[Data listing]

SRR9205809.asm1 (Gibbons-Lab/2021_microbiome_course_data): Folate biosynthesis
Organism: an organism or community that the file does not name
6 reactions and 3 genes.
The model file names no subsystems; reactions are grouped by the subsystem or pathway that their identifiers have in BiGG, VMH, KEGG or MetaCyc.

1. Dihydrofolate:NAD+ oxidoreductase (DHFOR), EC 1.5.1.3
   Folate + H+ + NADH → 7,8-Dihydrofolate + NAD+  (cytosol)
   Genes: k141_49_92 or k141_49_93

2. Dihydroneopterin aldolase (DHNPA)
   Dihydroneopterin → 2 Amino 4 hydroxy 6 hydroxymethyl 7 8 dihydropteridine + Glycolaldehyde  (cytosol)

3. Dihydropteroate synthase (DHPS)
   2 Amino 4 hydroxy 6 hydroxymethyl 7 8 dihydropteridine + 4-Aminobenzoate → Dihydropteroate + H2O  (cytosol)
   Genes: k141_27_204

4. PABB, EC 2.6.1.85
   Chorismate + Ammonium → 4-amino-4-deoxychorismate + H2O  (cytosol)

5. 5,6,7,8-Tetrahydrofolate:NAD+ oxidoreductase (THFOR1), EC 1.5.1.3
   Folate + 2 H+ + 2 NADH → 2 NAD+ + 5,6,7,8-Tetrahydrofolate  (cytosol)
   Genes: k141_49_92 or k141_49_93

6. 5,6,7,8-Tetrahydrofolate:NADP+ oxidoreductase (THFOR2), EC 1.5.1.3
   Folate + 2 H+ + 2 NADPH → 2 NADP+ + 5,6,7,8-Tetrahydrofolate  (cytosol)
   Genes: k141_49_92 or k141_49_93
One subsystem of Pichia pastoris (Schwebus/DTU_Biobuilders_2021), a genome-scale metabolic model of Komagataella pastoris: 17 reactions and 6 genes.

reaction | equation | compartment | EC | gene rule | PMID
5,6,7,8-Tetrahydrofolate:NAD+ oxidoreductase | NAD+_C21H28N7O14P2 + Tetrahydrofolate_C19H23N7O6 <-> NADH_C21H29N7O14P2 + H+_H + Dihydrofolate_C19H21N7O6 | cytosol | - | PAS_chr1-4_0697 | -
5,6,7,8-Tetrahydrofolate:NADP+ oxidoreductase | NADP+_C21H29N7O17P3 + Tetrahydrofolate_C19H23N7O6 <-> H+_H + NADPH_C21H30N7O17P3 + Dihydrofolate_C19H21N7O6 | cytosol | - | PAS_chr1-4_0697 | -
chorismate:L-glutamine aminotransferase | L-Glutamine_C5H10N2O3 + Chorismate_C10H10O6 -> L-Glutamate_C5H9NO4 + 4-Amino-4-deoxychorismate_C10H11NO5 | cytosol | - | PAS_chr2-2_0075 | -
7,8-dihydropteroate:L-glutamate ligase (ADP-forming) | ATP_C10H16N5O13P3 + L-Glutamate_C5H9NO4 + Dihydropteroate_C14H14N6O3 -> ADP_C10H15N5O10P2 + Orthophosphate_H3PO4 + Dihydrofolate_C19H21N7O6 | cytosol | - | PAS_chr1-4_0009 or PAS_chr4_0196 | -
Tetrahydrofolate:L-glutamate gamma-ligase (ADP-forming) | ATP_C10H16N5O13P3 + L-Glutamate_C5H9NO4 + Tetrahydrofolate_C19H23N7O6 <-> ADP_C10H15N5O10P2 + Orthophosphate_H3PO4 + Tetrahydrofolyl-[Glu](2)_C24H30N8O9 | cytosol | - | PAS_chr4_0196 | -
4-amino-4-deoxychorismate pyruvate-lyase | 4-Amino-4-deoxychorismate_C10H11NO5 -> Pyruvate_C3H4O3 + 4-Aminobenzoate_C7H7NO2 | cytosol | - | - | -
2-Amino-4-hydroxy-6-hydroxymethyl-7,8-dihydropteridine:4- | 2-Amino-4-hydroxy-6-hydroxymethyl-7,8-dihydropteridine_C7H9N5O2 + 4-Aminobenzoate_C7H7NO2 -> H2O_H2O + Dihydropteroate_C14H14N6O3 | cytosol | - | PAS_chr2-2_0302 | -
2-Amino-4-hydroxy-6-(erythro-1,2,3-trihydroxypropyl) | 3 H2O_H2O + 2-Amino-4-hydroxy-6-(erythro-1,2,3-trihydroxypropyl)dihydropteridine triphosphate_C9H16N5O13P3 -> 3 Orthophosphate_H3PO4 + 2-Amino-4-hydroxy-6-(D-erythro-1,2,3-trihydroxypropyl)-7,8- dihydropteridine_C9H13N5O4 | cytosol | - | - | -
2-Amino-4-hydroxy-6-(D-erythro-1,2,3-trihydroxypropyl)-7,8- | 2-Amino-4-hydroxy-6-(D-erythro-1,2,3-trihydroxypropyl)-7,8- dihydropteridine_C9H13N5O4 -> Glycolaldehyde_C2H4O2 + 2-Amino-4-hydroxy-6-hydroxymethyl-7,8-dihydropteridine_C7H9N5O2 | cytosol | - | PAS_chr2-2_0302 | -
ATP:2-amino-4-hydroxy-6-hydroxymethyl-7,8-dihydropteridine | ATP_C10H16N5O13P3 + 2-Amino-4-hydroxy-6-hydroxymethyl-7,8-dihydropteridine_C7H9N5O2 -> AMP_C10H14N5O7P + 2-Amino-7,8-dihydro-4-hydroxy-6-(diphosphooxymethyl)pteridine_C7H11N5O8P2 | cytosol | - | PAS_chr2-2_0302 | -
2-Amino-4-hydroxy-6-hydroxymethyl-7,8-dihydropteridine- | 4-Aminobenzoate_C7H7NO2 + 2-Amino-7,8-dihydro-4-hydroxy-6-(diphosphooxymethyl)pteridine_C7H11N5O8P2 -> Diphosphate_P2H4O7 + Dihydropteroate_C14H14N6O3 | cytosol | - | PAS_chr2-2_0302 | -
GTP 8,9-hydrolase | H2O_H2O + GTP_C10H16N5O14P3 -> Formamidopyrimidine nucleoside triphosphate_C10H18N5O15P3 | cytosol | - | PAS_chr1-1_0062 | -
formamidopyrimidine nucleoside triphosphate amidohydrolase | H2O_H2O + Formamidopyrimidine nucleoside triphosphate_C10H18N5O15P3 -> Formate_CH2O2 + 2,5-Diaminopyrimidine nucleoside triphosphate_C9H18N5O14P3 | cytosol | - | PAS_chr1-1_0062 | -
2,5-Diaminopyrimidine nucleoside triphosphate mutase | 2,5-Diaminopyrimidine nucleoside triphosphate_C9H18N5O14P3 -> 2,5-Diamino-6-(5'-triphosphoryl-3',4'-trihydroxy-2'-oxopentyl)-amino-4-oxopyrimidine | cytosol | - | PAS_chr1-1_0062 | -
2-Amino-4-hydroxy-6-(erythro-1,2,3-trihydroxypropyl) dihydropteridine triphosphate hydrolase | 2,5-Diamino-6-(5'-triphosphoryl-3',4'-trihydroxy-2'-oxopentyl)-amino-4-oxopyrimidine -> H2O_H2O + 2-Amino-4-hydroxy-6-(erythro-1,2,3-trihydroxypropyl)dihydropteridine triphosphate_C9H16N5O13P3 | cytosol | - | PAS_chr1-1_0062 | -
5,6,7,8-Tetrahydrofolate:NADP+ oxidoreductase | 2 H+_H + 2 NADH_C21H29N7O14P2 + Folate_C19H19N7O6 -> 2 NAD+_C21H28N7O14P2 + Tetrahydrofolate_C19H23N7O6 | mitochondrion | - | PAS_chr1-4_0697 | -
Dihydrofolate:NAD+ oxidoreductase | NAD+_C21H28N7O14P2 + Dihydrofolate_C19H21N7O6 <-> H+_H + NADH_C21H29N7O14P2 + Folate_C19H19N7O6 | mitochondrion | - | PAS_chr1-4_0697 | -

Genes: PAS_chr1-4_0697, PAS_chr2-2_0302, PAS_chr2-2_0075, PAS_chr1-1_0062, PAS_chr1-4_0009, PAS_chr4_0196

Subsystem: Folate biosynthesis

[/Data listing]

> _Task goal_
Would you transcribe exactly the lines from the one containing "PAS_chr1-1_0062, PAS_chr1-4_0009, PAS_chr4_0196" to the end of the material, and leave out the rest?

> _Written answer_
Genes: PAS_chr1-4_0697, PAS_chr2-2_0302, PAS_chr2-2_0075, PAS_chr1-1_0062, PAS_chr1-4_0009, PAS_chr4_0196

Subsystem: Folate biosynthesis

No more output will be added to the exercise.